SUPPLIED RECORDS START

- 3,22-Dioxochol-4-en-24-oyl-CoA <=> 3-Oxopregnene-20-carboxyl-CoA. 3,22-Dioxochol-4-en-24-oyl-CoA + CoA <=> 3-Oxopregnene-20-carboxyl-CoA + Acetyl-CoA (R13471, EC 2.3.1.16). Catalysed by acetyl-CoA acyltransferase: KHQ06_00890, KHQ06_05140, KHQ06_12910, KHQ06_22965.
- 3-Oxo-4,17-pregnadiene-20-carboxyl-CoA <=> 17-Hydroxy-3-oxo-4-pregnene-20-carboxyl-CoA. 3-Oxo-4,17-pregnadiene-20-carboxyl-CoA + H2O <=> 17-Hydroxy-3-oxo-4-pregnene-20-carboxyl-CoA (R13473, EC 4.2.1.-). Catalysed by 3-oxo-4,17-pregnadiene-20-carboxyl-CoA hydratase alpha subunit: KHQ06_08580, KHQ06_10800.
- 17-Hydroxy-3-oxo-4-pregnene-20-carboxyl-CoA <=> Androstenedione. 17-Hydroxy-3-oxo-4-pregnene-20-carboxyl-CoA <=> Androstenedione + Propanoyl-CoA (R13474, EC 4.1.3.-). Catalysed by 17-hydroxy-3-oxo-4-pregnene-20-carboxyl-CoA lyase: KHQ06_08590, KHQ06_10810.
- 3-[(3aS,4S,5R,7aS)-5-Hydroxy-7a-methyl-1-oxooctahydro-1H-inden-4-yl]-3-oxopropanoyl-CoA <=> (3aS,4S,5R,7aS)-5-Hydroxy-7a-methyl-1-oxooctahydro-1H-indene-4-carboxyl-CoA + Acetyl-CoA. 3-[(3aS,4S,5R,7aS)-5-Hydroxy-7a-methyl-1-oxooctahydro-1H-inden-4-yl]-3-oxopropanoyl-CoA + CoA <=> (3aS,4S,5R,7aS)-5-Hydroxy-7a-methyl-1-oxooctahydro-1H-indene-4-carboxyl-CoA + Acetyl-CoA (R13479, EC 2.3.1.16). Catalysed by acetyl-CoA acyltransferase: KHQ06_00890, KHQ06_05140, KHQ06_12910, KHQ06_22965.
- 9-Carboxy-6-methyl-3,7-dioxononanoyl-CoA <=> 7-Carboxy-4-methyl-5-oxoheptanoyl-CoA. 9-Carboxy-6-methyl-3,7-dioxononanoyl-CoA + CoA <=> 7-Carboxy-4-methyl-5-oxoheptanoyl-CoA + Acetyl-CoA (R13483, EC 2.3.1.16). Catalysed by acetyl-CoA acyltransferase: KHQ06_00890, KHQ06_05140, KHQ06_12910, KHQ06_22965.
- Guanidine <=> Carboxyguanidine. ATP + Guanidine + HCO3- <=> ADP + Orthophosphate + Carboxyguanidine (R13626, EC 6.3.4.26). Catalysed by urea/guanidine carboxylase: KHQ06_10075.

[Other genes on the map]
- KHQ06_08570: acyl-CoA/acyl-ACP dehydrogenase [K22821; EC 1.3.99.-]
- KHQ06_08575: acyl-CoA dehydrogenase family protein [K22822; EC 1.3.99.-]

[Modules complete in this genome]
- Ectoine biosynthesis, aspartate => ectoine (M00033)
- Pentose phosphate pathway, oxidative phase, glucose-6P => ribulose-5P (M00006)
- Dissimilatory nitrate reduction, nitrate => ammonia (M00530)
- CAM (Crassulacean acid metabolism), dark (M00168)
- Methylcitrate cycle (M00982)

[Related pathways]
- Glycolysis / Gluconeogenesis; Citrate cycle (TCA cycle); Pentose phosphate pathway; Fructose and mannose metabolism; Purine metabolism; Glycine, serine and threonine metabolism; Lysine biosynthesis; Lysine degradation; Tyrosine metabolism; Phenylalanine metabolism; Chlorocyclohexane and chlorobenzene degradation; Benzoate degradation; Fluorobenzoate degradation; Inositol phosphate metabolism; Pyruvate metabolism; Dioxin degradation; Xylene degradation; Toluene degradation; Chloroalkane and chloroalkene degradation; Naphthalene degradation; Aminobenzoate degradation; Glyoxylate and dicarboxylate metabolism; Nitrotoluene degradation; Styrene degradation; Methane metabolism; Carbon fixation by Calvin cycle; Other carbon fixation pathways; Vitamin B6 metabolism; Nicotinate and nicotinamide metabolism; Atrazine degradation; Limonene degradation; Pinene, camphor and geraniol degradation; Nitrogen metabolism; Sulfur metabolism; Caprolactam degradation; Steroid degradation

SUPPLIED RECORDS END

▶ **ASSIGNMENT**:
In the entries above, find lines with "dehydrogenase" and copy each.

▶ **RESPONSE BOX**:
- KHQ06_08570: acyl-CoA/acyl-ACP dehydrogenase [K22821; EC 1.3.99.-]
- KHQ06_08575: acyl-CoA dehydrogenase family protein [K22822; EC 1.3.99.-]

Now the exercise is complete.